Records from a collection
----

One subsystem of vh2_transposed_filled_constrained (YahyaFarooqi/AntiGEM), a genome-scale metabolic model of Bacillus subtilis subsp. subtilis str. 168: 24 reactions and 24 genes.
The model file names no subsystems; reactions are grouped by the subsystem or pathway that their identifiers have in BiGG, VMH, KEGG or MetaCyc.

1. 4-amino-4-deoxychorismate synthase, EC 2.6.1.85
   Chorismate + L-Glutamine -> 4-amino-4-deoxychorismate + L-Glutamate  (cytosol)
   Genes: pabB and pabA
   Rhea 11672, 11675; KEGG R01716; MetaNetX MNXR95440

2. 4-aminobenzoate synthase, EC 4.1.3.38
   4-amino-4-deoxychorismate -> 4-Aminobenzoate + H+ + Pyruvate  (cytosol)
   Genes: pabC
   Rhea 16201, 16203; KEGG R05553; MetaNetX MNXR95436

3. 1-deoxy-D-xylulose 5-phosphate synthase, EC 2.2.1.7
   Glyceraldehyde 3-phosphate + H+ + Pyruvate -> CO2 + 1-deoxy-D-xylulose 5-phosphate  (cytosol)
   Genes: dxs
   Rhea 12605, 12607; KEGG R05636; MetaNetX MNXR97831

4. 1-deoxy-D-xylulose reductoisomerase, EC 1.1.1.267
   1-deoxy-D-xylulose 5-phosphate + H+ + NADPH -> 2-C-methyl-D-erythritol 4-phosphate + NADP+  (cytosol)
   Genes: dxr
   Rhea 13720, 13717; KEGG R05688; MetaNetX MNXR97830

5. 2-C-methyl-D-erythritol 4-phosphate cytidylyltransferase, EC 2.7.7.60
   2-C-methyl-D-erythritol 4-phosphate + CTP + H+ -> 4-(cytidine 5'-diphospho)-2-C-methyl-D-erythritol + Diphosphate  (cytosol)
   Genes: ispD
   Rhea 13430, 13429; KEGG R05633; MetaNetX MNXR96807

6. 4-(cytidine 5'-diphospho)-2-C-methyl-D-erythritol kinase, EC 2.7.1.148
   4-(cytidine 5'-diphospho)-2-C-methyl-D-erythritol + ATP -> 2-phospho-4-(cytidine 5'-diphospho)-2-C-methyl-D-erythritol + ADP + H+  (cytosol)
   Genes: ispE
   Rhea 18437, 18440; KEGG R05634; MetaNetX MNXR96558

7. 2-C-methyl-D-erythritol 2,4-cyclodiphosphate synthase, EC 4.6.1.12
   2-phospho-4-(cytidine 5'-diphospho)-2-C-methyl-D-erythritol -> 2-C-methyl-D-erythritol 2,4-cyclodiphosphate + CMP  (cytosol)
   Genes: ispF
   Rhea 23864, 23867; KEGG R05637; MetaNetX MNXR101424

8. 2C-methyl-D-erythritol 2,4 cyclodiphosphate dehydratase
   2-C-methyl-D-erythritol 2,4-cyclodiphosphate + NADH -> 1-hydroxy-2-methyl-2-(E)-butenyl 4-diphosphate + H2O + NAD+  (cytosol)
   Genes: ispG
   MetaNetX MNXR101448

9. 1-hydroxy-2-methyl-2-(E)-butenyl 4-diphosphate reductase (dmpp), EC 1.17.1.2
   1-hydroxy-2-methyl-2-(E)-butenyl 4-diphosphate + H+ + NADH -> Dimethylallyl diphosphate + H2O + NAD+  (cytosol)
   Genes: ispH
   MetaNetX MNXR97524

10. Dimethylallyltranstransferase, EC 2.5.1.1
   Dimethylallyl diphosphate + Isopentenyl diphosphate -> Geranyl diphosphate + Diphosphate  (cytosol)
   Genes: ispA
   Rhea 22410, 22409; KEGG R01658; MetaNetX MNXR97512

11. Geranyltranstransferase, EC 2.5.1.10
   Geranyl diphosphate + Isopentenyl diphosphate -> Farnesyl diphosphate + Diphosphate  (cytosol)
   Genes: ispA
   Rhea 19361, 19364; KEGG R02003; MetaNetX MNXR99634

12. 1-hydroxy-2-methyl-2-(E)-butenyl 4-diphosphate reductase (ipdp), EC 1.17.1.2
   1-hydroxy-2-methyl-2-(E)-butenyl 4-diphosphate + H+ + NADH -> H2O + Isopentenyl diphosphate + NAD+  (cytosol)
   Genes: ispH
   MetaNetX MNXR100874

13. Dihydrofolate synthase, EC 6.3.2.12, 6.3.2.17
   ATP + Dihydropteroate + L-Glutamate -> ADP + 7,8-Dihydrofolate + H+ + Phosphate  (cytosol)
   Genes: folC
   Rhea 23585, 23587; KEGG R02237; MetaNetX MNXR140043

14. Dihydrofolate reductase, EC 1.5.1.3
   7,8-Dihydrofolate + H+ + NADPH <-> NADP+ + 5,6,7,8-Tetrahydrofolate  (cytosol)
   Genes: dfrA
   Rhea 15010, 15009; KEGG R00939; MetaNetX MNXR97401

15. L-aspartate oxidase, EC 1.4.3.16
   L-Aspartate + O2 -> Hydrogen peroxide + H+ + Iminoaspartate  (cytosol)
   Genes: nadB
   Rhea 25879, 25878; KEGG R00481; MetaNetX MNXR96094

16. Quinolinate synthase, EC 2.5.1.72
   Dihydroxyacetone phosphate + Iminoaspartate -> 2 H2O + Phosphate + Quinolinate  (cytosol)
   Genes: nadA
   Rhea 25889, 25891; KEGG R04292; MetaNetX MNXR103400

17. Nicotinate-nucleotide diphosphorylase (carboxylating), EC 2.4.2.19
   2 H+ + 5-Phospho-alpha-D-ribose 1-diphosphate + Quinolinate -> CO2 + Nicotinate D-ribonucleotide + Diphosphate  (cytosol)
   Genes: nadC
   Rhea 12735, 12733; KEGG R03348; MetaNetX MNXR101980

18. GTP cyclohydrolase I, EC 3.5.4.16
   GTP + H2O -> 2-Amino-4-hydroxy-6-(erythro-1,2,3-trihydroxypropyl)dihydropteridine triphosphate + Formate + H+  (cytosol)
   Genes: folEA
   Rhea 17476, 17473; KEGG R00424; MetaNetX MNXR100453

19. NAD kinase, EC 2.7.1.23
   ATP + NAD+ -> ADP + H+ + NADP+  (cytosol)
   Genes: ppnKA
   Rhea 18631, 18632; KEGG R00104; MetaNetX MNXR101882

20. NAD synthase (nh3), EC 6.3.5.1, 6.3.1.5
   ATP + Deamino-NAD+ + Ammonium -> AMP + H+ + NAD+ + Diphosphate  (cytosol)
   Genes: nadE
   Rhea 21188, 21190; KEGG R00189; MetaNetX MNXR101897

21. O-succinylbenzoate-CoA synthase, EC 4.2.1.113
   2-Succinyl-6-hydroxy-2,4-cyclohexadiene-1-carboxylate -> H2O + O-Succinylbenzoate  (cytosol)
   Genes: menC
   Rhea 10196, 10199; KEGG R04031; MetaNetX MNXR108605

22. O-succinylbenzoate-CoA ligase, EC 6.2.1.26
   ATP + CoA + O-Succinylbenzoate -> AMP + Diphosphate + O-Succinylbenzoyl-CoA  (cytosol)
   Genes: menE
   Rhea 17012, 17011; KEGG R04030; MetaNetX MNXR104612

23. Naphthoate synthase, EC 4.1.3.36
   O-Succinylbenzoyl-CoA -> CoA + 1,4-Dihydroxy-2-naphthoate  (cytosol)
   Genes: menB
   Rhea 15526, 15528; KEGG R04150; MetaNetX MNXR102012

24. Isochorismate synthase, EC 5.4.4.2
   Chorismate <-> Isochorismate  (cytosol)
   Genes: menF or dhbC
   Rhea 18986, 18985; KEGG R01717; MetaNetX MNXR100784

Subsystem: Cofactor and Prosthetic Group Biosynthesis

----

- Problem to solve
For every entry above, give it back exactly as written.

- Reply
One subsystem of vh2_transposed_filled_constrained (YahyaFarooqi/AntiGEM), a genome-scale metabolic model of Bacillus subtilis subsp. subtilis str. 168: 24 reactions and 24 genes.
The model file names no subsystems; reactions are grouped by the subsystem or pathway that their identifiers have in BiGG, VMH, KEGG or MetaCyc.

1. 4-amino-4-deoxychorismate synthase, EC 2.6.1.85
   Chorismate + L-Glutamine -> 4-amino-4-deoxychorismate + L-Glutamate  (cytosol)
   Genes: pabB and pabA
   Rhea 11672, 11675; KEGG R01716; MetaNetX MNXR95440

2. 4-aminobenzoate synthase, EC 4.1.3.38
   4-amino-4-deoxychorismate -> 4-Aminobenzoate + H+ + Pyruvate  (cytosol)
   Genes: pabC
   Rhea 16201, 16203; KEGG R05553; MetaNetX MNXR95436

3. 1-deoxy-D-xylulose 5-phosphate synthase, EC 2.2.1.7
   Glyceraldehyde 3-phosphate + H+ + Pyruvate -> CO2 + 1-deoxy-D-xylulose 5-phosphate  (cytosol)
   Genes: dxs
   Rhea 12605, 12607; KEGG R05636; MetaNetX MNXR97831

4. 1-deoxy-D-xylulose reductoisomerase, EC 1.1.1.267
   1-deoxy-D-xylulose 5-phosphate + H+ + NADPH -> 2-C-methyl-D-erythritol 4-phosphate + NADP+  (cytosol)
   Genes: dxr
   Rhea 13720, 13717; KEGG R05688; MetaNetX MNXR97830

5. 2-C-methyl-D-erythritol 4-phosphate cytidylyltransferase, EC 2.7.7.60
   2-C-methyl-D-erythritol 4-phosphate + CTP + H+ -> 4-(cytidine 5'-diphospho)-2-C-methyl-D-erythritol + Diphosphate  (cytosol)
   Genes: ispD
   Rhea 13430, 13429; KEGG R05633; MetaNetX MNXR96807

6. 4-(cytidine 5'-diphospho)-2-C-methyl-D-erythritol kinase, EC 2.7.1.148
   4-(cytidine 5'-diphospho)-2-C-methyl-D-erythritol + ATP -> 2-phospho-4-(cytidine 5'-diphospho)-2-C-methyl-D-erythritol + ADP + H+  (cytosol)
   Genes: ispE
   Rhea 18437, 18440; KEGG R05634; MetaNetX MNXR96558

7. 2-C-methyl-D-erythritol 2,4-cyclodiphosphate synthase, EC 4.6.1.12
   2-phospho-4-(cytidine 5'-diphospho)-2-C-methyl-D-erythritol -> 2-C-methyl-D-erythritol 2,4-cyclodiphosphate + CMP  (cytosol)
   Genes: ispF
   Rhea 23864, 23867; KEGG R05637; MetaNetX MNXR101424

8. 2C-methyl-D-erythritol 2,4 cyclodiphosphate dehydratase
   2-C-methyl-D-erythritol 2,4-cyclodiphosphate + NADH -> 1-hydroxy-2-methyl-2-(E)-butenyl 4-diphosphate + H2O + NAD+  (cytosol)
   Genes: ispG
   MetaNetX MNXR101448

9. 1-hydroxy-2-methyl-2-(E)-butenyl 4-diphosphate reductase (dmpp), EC 1.17.1.2
   1-hydroxy-2-methyl-2-(E)-butenyl 4-diphosphate + H+ + NADH -> Dimethylallyl diphosphate + H2O + NAD+  (cytosol)
   Genes: ispH
   MetaNetX MNXR97524

10. Dimethylallyltranstransferase, EC 2.5.1.1
   Dimethylallyl diphosphate + Isopentenyl diphosphate -> Geranyl diphosphate + Diphosphate  (cytosol)
   Genes: ispA
   Rhea 22410, 22409; KEGG R01658; MetaNetX MNXR97512

11. Geranyltranstransferase, EC 2.5.1.10
   Geranyl diphosphate + Isopentenyl diphosphate -> Farnesyl diphosphate + Diphosphate  (cytosol)
   Genes: ispA
   Rhea 19361, 19364; KEGG R02003; MetaNetX MNXR99634

12. 1-hydroxy-2-methyl-2-(E)-butenyl 4-diphosphate reductase (ipdp), EC 1.17.1.2
   1-hydroxy-2-methyl-2-(E)-butenyl 4-diphosphate + H+ + NADH -> H2O + Isopentenyl diphosphate + NAD+  (cytosol)
   Genes: ispH
   MetaNetX MNXR100874

13. Dihydrofolate synthase, EC 6.3.2.12, 6.3.2.17
   ATP + Dihydropteroate + L-Glutamate -> ADP + 7,8-Dihydrofolate + H+ + Phosphate  (cytosol)
   Genes: folC
   Rhea 23585, 23587; KEGG R02237; MetaNetX MNXR140043

14. Dihydrofolate reductase, EC 1.5.1.3
   7,8-Dihydrofolate + H+ + NADPH <-> NADP+ + 5,6,7,8-Tetrahydrofolate  (cytosol)
   Genes: dfrA
   Rhea 15010, 15009; KEGG R00939; MetaNetX MNXR97401

15. L-aspartate oxidase, EC 1.4.3.16
   L-Aspartate + O2 -> Hydrogen peroxide + H+ + Iminoaspartate  (cytosol)
   Genes: nadB
   Rhea 25879, 25878; KEGG R00481; MetaNetX MNXR96094

16. Quinolinate synthase, EC 2.5.1.72
   Dihydroxyacetone phosphate + Iminoaspartate -> 2 H2O + Phosphate + Quinolinate  (cytosol)
   Genes: nadA
   Rhea 25889, 25891; KEGG R04292; MetaNetX MNXR103400

17. Nicotinate-nucleotide diphosphorylase (carboxylating), EC 2.4.2.19
   2 H+ + 5-Phospho-alpha-D-ribose 1-diphosphate + Quinolinate -> CO2 + Nicotinate D-ribonucleotide + Diphosphate  (cytosol)
   Genes: nadC
   Rhea 12735, 12733; KEGG R03348; MetaNetX MNXR101980

18. GTP cyclohydrolase I, EC 3.5.4.16
   GTP + H2O -> 2-Amino-4-hydroxy-6-(erythro-1,2,3-trihydroxypropyl)dihydropteridine triphosphate + Formate + H+  (cytosol)
   Genes: folEA
   Rhea 17476, 17473; KEGG R00424; MetaNetX MNXR100453

19. NAD kinase, EC 2.7.1.23
   ATP + NAD+ -> ADP + H+ + NADP+  (cytosol)
   Genes: ppnKA
   Rhea 18631, 18632; KEGG R00104; MetaNetX MNXR101882

20. NAD synthase (nh3), EC 6.3.5.1, 6.3.1.5
   ATP + Deamino-NAD+ + Ammonium -> AMP + H+ + NAD+ + Diphosphate  (cytosol)
   Genes: nadE
   Rhea 21188, 21190; KEGG R00189; MetaNetX MNXR101897

21. O-succinylbenzoate-CoA synthase, EC 4.2.1.113
   2-Succinyl-6-hydroxy-2,4-cyclohexadiene-1-carboxylate -> H2O + O-Succinylbenzoate  (cytosol)
   Genes: menC
   Rhea 10196, 10199; KEGG R04031; MetaNetX MNXR108605

22. O-succinylbenzoate-CoA ligase, EC 6.2.1.26
   ATP + CoA + O-Succinylbenzoate -> AMP + Diphosphate + O-Succinylbenzoyl-CoA  (cytosol)
   Genes: menE
   Rhea 17012, 17011; KEGG R04030; MetaNetX MNXR104612

23. Naphthoate synthase, EC 4.1.3.36
   O-Succinylbenzoyl-CoA -> CoA + 1,4-Dihydroxy-2-naphthoate  (cytosol)
   Genes: menB
   Rhea 15526, 15528; KEGG R04150; MetaNetX MNXR102012

24. Isochorismate synthase, EC 5.4.4.2
   Chorismate <-> Isochorismate  (cytosol)
   Genes: menF or dhbC
   Rhea 18986, 18985; KEGG R01717; MetaNetX MNXR100784

Subsystem: Cofactor and Prosthetic Group Biosynthesis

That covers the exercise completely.